Survey of law enforcement access to sealed non-conviction records

As part of our non-conviction records project, we have researched what state laws provide on law enforcement agency access to and use of sealed or expunged non-conviction records for routine law enforcement purposes.  This issue is particularly salient in light of an ongoing lawsuit against the New York Police Department in which a New York state court found that the NYPD’s routine use and disclosure of sealed arrest information—without securing a court order—violates New York’s sealing statute.

Looking across the country, we found an almost even split on this issue: exactly half the states either do not allow law enforcement access to sealed records for routine law enforcement activity, or condition law enforcement access on a court order (as in New York) or formal written request.  Specifically, we identified 25 states and two territories that appear to limit law enforcement agency access to and/or use of non-conviction records, either absolutely (12 states and two territories), or without a court order (11 states) or formal written request to the state custodian of records for a specified purpose (two states).  The other 25 states, plus two territories, the District of Columbia and the Federal system, exempt law enforcement agencies generally from sealing or expungement laws, or in a few cases have no law authorizing sealing of non-conviction records (American Samoa, the Federal system, and Wisconsin).

Note a couple of things about the way we conducted this research.  First, our results apply only to records that do not result in a conviction (though in many states the answer is the same for records that do), and we classified them according to their apparent application to law enforcement operations (some states allow law enforcement agency access for employment and certification purposes).  There are a handful of states that bar law enforcement agency access but allow access by prosecutors, both generally (NC) and in specific situations (AR, KS), and we classified these as barring law enforcement access, because the possibility of police access to records through prosecutors is not the kind of unregulated direct access at issue in the New York litigation.

The second thing to note is that our results say nothing about how easy or hard it is to get a non-conviction record sealed or expunged, or who is eligible for this relief.  For example, of the states whose laws bar access, New York offers sealing of non-conviction records right at disposition as a routine matter, with the burden on the prosecutor to show why sealing isn’t appropriate (and it is a high bar).  Other states in the “no access” or “court order” categories (e.g.
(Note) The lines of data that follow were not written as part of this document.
Reaction sequence 39:
(1) CO2 <=> CO. CO + H2O + 2 Oxidized ferredoxin <=> CO2 + 2 Reduced ferredoxin + 2 H+ (R07157, EC 1.2.7.4). Catalysed by anaerobic carbon-monoxide dehydrogenase iron sulfur subunit: ygfS (Tph_c05720), Tph_c08570; anaerobic carbon-monoxide dehydrogenase catalytic subunit: cooS1 (Tph_c05730), cooS (Tph_c13580), acsB (Tph_c15180).
(2) From the substrate of step 1: CO2 <=> Formate. CO2 + Hydrogen <=> Formate (R12754, EC 1.17.98.5). Catalysed by formate dehydrogenase (hydrogenase) / hydrogen-dependent carbon dioxide reductase: fdhA4 (Tph_c26250), fdhA5 (Tph_c26260).
(3) Formate + Tetrahydrofolate <=> 10-Formyltetrahydrofolate. Reaction R00943 (fhs1, fhs2), as in step 4 of reaction sequence 19.
(4) 10-Formyltetrahydrofolate <=> 5,10-Methenyltetrahydrofolate. Reaction R01655 (folD1, folD2, fcha), as in step 3 of reaction sequence 19.
(5) 5,10-Methenyltetrahydrofolate <=> 5,10-Methylenetetrahydrofolate. Reaction R01220 (folD1, folD2), as in step 2 of reaction sequence 19.
(6) 5,10-Methylenetetrahydrofolate <=> 5-Methyltetrahydrofolate. 5-Methyltetrahydrofolate + NAD+ <=> 5,10-Methylenetetrahydrofolate + NADH + H+ (R07168, EC 1.5.1.54). Catalysed by methylenetetrahydrofolate reductase (NADH): metF (Tph_c15100).
(7) CO + 5-Methyltetrahydrofolate => Tetrahydrofolate + Acetyl-CoA. 5-Methyltetrahydrofolate + Co(I) corrinoid protein + H+ <=> Methyl-Co(III) corrinoid protein + Tetrahydrofolate (R02289, EC 2.1.1.258, 2.1.1.385). Catalysed by 5-methyltetrahydrofolate corrinoid/iron sulfur protein methyltransferase: acsE (Tph_c15130), metH3 (Tph_c27600); [methyl-Co(III) methoxylated-aromatic-compound-specific corrinoid protein]---tetrahydrofolate methyltransferase: Tph_c01810. Then: Acetyl-CoA + Co(I) corrinoid protein + H+ <=> CO + Methyl-Co(III) corrinoid protein + CoA (R08433, EC 2.3.1.169). Catalysed by acetyl-CoA synthase: acsA (Tph_c15170). Alternatively: Tetrahydrofolate + Acetyl-CoA <=> 5-Methyltetrahydrofolate + CoA + CO (R10243, EC 2.1.1.258, 2.3.1.169). Catalysed by acetyl-CoA decarbonylase/synthase, CODH/ACS complex subunit delta: acsD (Tph_c15140); acetyl-CoA decarbonylase/synthase, CODH/ACS complex subunit gamma: acsC (Tph_c15160); acetyl-CoA synthase: acsA; 5-methyltetrahydrofolate corrinoid/iron sulfur protein methyltransferase: acsE, metH3.

Reaction sequence 40:
(1) Methylamine <=> 2-(Methylthio)ethanesulfonate. Reaction R09998. No gene of this genome is placed on this step.
(2) New starting compound: Dimethylamine <=> 2-(Methylthio)ethanesulfonate. Dimethylamine + Coenzyme M <=> 2-(Methylthio)ethanesulfonate + Methylamine (R09999, EC 2.1.1.249). Catalysed by dimethylamine---corrinoid protein Co-methyltransferase: mtbB2 (Tph_c27720).
(3) New starting compound: Trimethylamine <=> 2-(Methylthio)ethanesulfonate. Trimethylamine + Coenzyme M <=> 2-(Methylthio)ethanesulfonate + Dimethylamine (R09124, EC 2.1.1.250). Catalysed by trimethylamine---corrinoid protein Co-methyltransferase: mttB1 (Tph_c04470), mttB2 (Tph_c05880), Tph_c06800, Tph_c20300, Tph_c20310, Tph_c27660, mttB3 (Tph_c27690); trimethylamine corrinoid protein: mttC (Tph_c27700).
(4) 2-(Methylthio)ethanesulfonate + Coenzyme B <=> Methane + Coenzyme M 7-mercaptoheptanoylthreonine-phosphate heterodisulfide. Reaction R04541. No gene of this genome is placed on this step.
(5) Coenzyme M 7-mercaptoheptanoylthreonine-phosphate heterodisulfide <=> Coenzyme B. Coenzyme B + Coenzyme M + 2 Oxidized ferredoxin <=> Coenzyme M 7-mercaptoheptanoylthreonine-phosphate heterodisulfide + 2 Reduced ferredoxin + 2 H+ (R11931, EC 1.8.7.3). Catalysed by heterodisulfide reductase subunit A2: Tph_c15090; heterodisulfide reductase subunit B2: Tph_c15470; heterodisulfide reductase subunit C2: Tph_c15480. Alternatively: Coenzyme M 7-mercaptoheptanoylthreonine-phosphate heterodisulfide + Dihydromethanophenazine <=> Coenzyme B + Coenzyme M + Methanophenazine (R04540, EC 1.8.98.1). Catalysed by heterodisulfide reductase subunit D: Tph_c19580. Alternatively: Coenzyme B + Coenzyme M + 2 Coenzyme F420 + 2 Reduced ferredoxin + 2 H+ <=> Coenzyme M 7-mercaptoheptanoylthreonine-phosphate heterodisulfide + 2 Reduced coenzyme F420 + 2 Oxidized ferredoxin (R11928, EC 1.8.98.4). Catalysed by heterodisulfide reductase subunit A2: Tph_c15090; heterodisulfide reductase subunit B2: Tph_c15470; heterodisulfide reductase subunit C2: Tph_c15480. Alternatively: Coenzyme B + Coenzyme M + 2 Reduced ferredoxin + 2 H+ <=> Coenzyme M 7-mercaptoheptanoylthreonine-phosphate heterodisulfide + 2 Oxidized ferredoxin + 2 Hydrogen (R11943, EC 1.8.98.5). Catalysed by heterodisulfide reductase subunit A2: Tph_c15090; heterodisulfide reductase subunit B2: Tph_c15470; heterodisulfide reductase subunit C2: Tph_c15480. Alternatively: Coenzyme B + Coenzyme M + 2 Reduced ferredoxin + 2 CO2 + 2 H+ <=> Coenzyme M 7-mercaptoheptanoylthreonine-phosphate heterodisulfide + 2 Oxidized ferredoxin + 2 Formate (R11944, EC 1.8.98.6). Catalysed by heterodisulfide reductase subunit A2: Tph_c15090; heterodisulfide reductase subunit B2: Tph_c15470; heterodisulfide reductase subunit C2: Tph_c15480.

Virginia, Kentucky, West Virginia) require a defendant to file a separate civil petition after an eligibility waiting period, disqualify based on prior record, require a hearing at which the petitioner has the burden of showing why relief should be granted, and even impose civil filing fees.

Our classification tells a bit more about the scope or effect of sealing/expungement relief in each state more generally, since states that “delete” or “erase” non-conviction records are more likely to specifically bar law enforcement agency access than states that merely limit public access to the record.  But even states that provide some public access (e.g., by licensing boards) may also bar access for law enforcement functions (e.g., KS).  (Further information about the effect of sealing or expungement relief in each state may be found in the Restoration of Rights Project profiles.)

Our state-by-state research follows.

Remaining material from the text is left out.